**Data entries:**

Vibrio_SEED_model (ashi198/FBA_analysis): Amino sugar and nucleotide sugar metabolism
Organism: an organism or community that the file does not name
18 reactions and 18 genes.
The model file names no subsystems; reactions are grouped by the subsystem or pathway that their identifiers have in BiGG, VMH, KEGG or MetaCyc.

1. CDPglucose 4,6-hydro-lyase, EC 4.2.1.45
   CDP-glucose → H2O + CDP-4-dehydro-6-deoxy-D-glucose  (cytosol_0)
   Genes: fig|6666666.1014822.peg.2908

2. CDP-3,6-dideoxy-D-glucose 2-epimerase, EC 5.1.3.10
   CDPparatose ⇌ CDPtyvelose  (cytosol_0)
   Genes: fig|6666666.1014822.peg.1124

3. N-Acetyl-D-glucosamine 1-phosphate 1,6-phosphomutase, EC 5.4.2.3
   N-Acetyl-D-glucosamine 6-phosphate ⇌ N-Acetyl-D-glucosamine1-phosphate  (cytosol_0)
   Genes: fig|6666666.1014822.peg.2226

4. UTP:N-acetyl-alpha-D-glucosamine-1-phosphate uridylyltransferase, EC 2.7.7.23
   UTP + N-Acetyl-D-glucosamine1-phosphate ⇌ PPi + UDP-N-acetylglucosamine  (cytosol_0)
   Genes: (fig|6666666.1014822.peg.1731 and fig|6666666.1014822.peg.1731) or (fig|6666666.1014822.peg.2721 or fig|6666666.1014822.peg.643)

5. UDP-N-acetyl-D-glucosamine 2-epimerase, EC 3.2.1.183, 5.1.3.14
   H2O + UDP-N-acetylglucosamine → UDP + N-Acetyl-D-mannosamine  (cytosol_0)
   Genes: fig|6666666.1014822.peg.1124

6. phosphoenolpyruvate N acetyl D mannosamine C 1 carboxyvinyltransferase phosphate hydrolysing 2 carboxy 2 oxoethyl forming, EC 2.5.1.56, 4.1.3.19
   H2O + Phosphoenolpyruvate + N-Acetyl-D-mannosamine → Phosphate + Neu5Ac  (cytosol_0)
   Genes: fig|6666666.1014822.peg.1103

7. CTP N acetylneuraminate cytidylyltransferase, EC 2.7.7.43
   CTP + Neu5Ac → PPi + H+ + CMP-N-acetylneuraminate  (cytosol_0)
   Genes: fig|6666666.1014822.peg.1100

8. UDP-N-acetyl-D-glucosamine 4-epimerase, EC 5.1.3.2, 5.1.3.7
   UDP-N-acetylglucosamine ⇌ UDP-N-acetyl-D-galactosamine  (cytosol_0)
   Genes: fig|6666666.1014822.peg.2277 or fig|6666666.1014822.peg.1830

9. UDP-N-acetyl-D-glucosamine 2-epimerase, EC 5.1.3.14
   UDP-N-acetylglucosamine ⇌ UDP-N-acetyl-D-mannosamine  (cytosol_0)
   Genes: fig|6666666.1014822.peg.1124

10. Phosphoenolpyruvate UDP N acetyl D glucosamine 1 carboxyvinyl transferase, EC 2.5.1.7
   UDP-N-acetylglucosamine + Phosphoenolpyruvate ⇌ Phosphate + UDP-N-acetylglucosamine enolpyruvate  (cytosol_0)
   Genes: fig|6666666.1014822.peg.227

11. UDP-N-acetylmuramate:NADP+ oxidoreductase, EC 1.1.1.158, 1.3.1.98
   NADP + UDP-MurNAc ⇌ NADPH + H+ + UDP-N-acetylglucosamine enolpyruvate  (cytosol_0)
   Genes: fig|6666666.1014822.peg.3

12. N-Acetyl-D-glucosamine-6-phosphate amidohydrolase, EC 3.5.1.25
   H2O + N-Acetyl-D-glucosamine 6-phosphate ⇌ Acetate + D-Glucosamine phosphate  (cytosol_0)
   Genes: fig|6666666.1014822.peg.2444

13. D glucosamine 6 phosphate aminohydrolase ketol isomerizing, EC 3.5.99.6
   H2O + D-Glucosamine phosphate → NH3 + D-fructose-6-phosphate  (cytosol_0)
   Genes: fig|6666666.1014822.peg.3795

14. D-Glucosamine 1-phosphate 1,6-phosphomutase, EC 5.4.2.10
   D-Glucosamine1-phosphate ⇌ D-Glucosamine phosphate  (cytosol_0)
   Genes: fig|6666666.1014822.peg.2198

15. UDP glucose 4 6 hydro lyase UDP 4 dehydro 6 deoxy D glucose forming, EC 4.2.1.76
   UDP-glucose ⇌ H2O + UDP-4-oxo-6-deoxy-D-glucose  (cytosol_0)
   Genes: fig|6666666.1014822.peg.4048

16. Acetyl-CoA:D-glucosamine-1-phosphate N-acetyltransferase, EC 2.3.1.157
   Acetyl-CoA + D-Glucosamine1-phosphate → CoA + H+ + N-Acetyl-D-glucosamine1-phosphate  (cytosol_0)
   Genes: fig|6666666.1014822.peg.1731 and fig|6666666.1014822.peg.1731

17. ATP:D-galacturonate 1-phosphotransferase, EC 2.7.1.44
   ATP + D-Galacturonate ⇌ ADP + H+ + D-Galacturonate 1-phosphate  (cytosol_0)
   Genes: fig|6666666.1014822.peg.2599

18. UDP-N-acetyl-D-glucosaminuronate 4-epimerase, EC 5.1.3.-
   UDP-N-acetyl-D-glucosaminouronate ⇌ UDP-N-acetyl-D-galactosaminuronic acid  (cytosol_0)
   Genes: fig|6666666.1014822.peg.1133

**What is needed:** Copy out only the lines above from the one with "UDP-N-acetylglucosamine ⇌ UDP-N-acetyl-D-galactosamine" to the one with "14. D-Glucosamine 1-phosphate", inclusive, exactly as they stand.

**Solution to this problem:**
   UDP-N-acetylglucosamine ⇌ UDP-N-acetyl-D-galactosamine  (cytosol_0)
   Genes: fig|6666666.1014822.peg.2277 or fig|6666666.1014822.peg.1830

9. UDP-N-acetyl-D-glucosamine 2-epimerase, EC 5.1.3.14
   UDP-N-acetylglucosamine ⇌ UDP-N-acetyl-D-mannosamine  (cytosol_0)
   Genes: fig|6666666.1014822.peg.1124

10. Phosphoenolpyruvate UDP N acetyl D glucosamine 1 carboxyvinyl transferase, EC 2.5.1.7
   UDP-N-acetylglucosamine + Phosphoenolpyruvate ⇌ Phosphate + UDP-N-acetylglucosamine enolpyruvate  (cytosol_0)
   Genes: fig|6666666.1014822.peg.227

11. UDP-N-acetylmuramate:NADP+ oxidoreductase, EC 1.1.1.158, 1.3.1.98
   NADP + UDP-MurNAc ⇌ NADPH + H+ + UDP-N-acetylglucosamine enolpyruvate  (cytosol_0)
   Genes: fig|6666666.1014822.peg.3

12. N-Acetyl-D-glucosamine-6-phosphate amidohydrolase, EC 3.5.1.25
   H2O + N-Acetyl-D-glucosamine 6-phosphate ⇌ Acetate + D-Glucosamine phosphate  (cytosol_0)
   Genes: fig|6666666.1014822.peg.2444

13. D glucosamine 6 phosphate aminohydrolase ketol isomerizing, EC 3.5.99.6
   H2O + D-Glucosamine phosphate → NH3 + D-fructose-6-phosphate  (cytosol_0)
   Genes: fig|6666666.1014822.peg.3795

14. D-Glucosamine 1-phosphate 1,6-phosphomutase, EC 5.4.2.10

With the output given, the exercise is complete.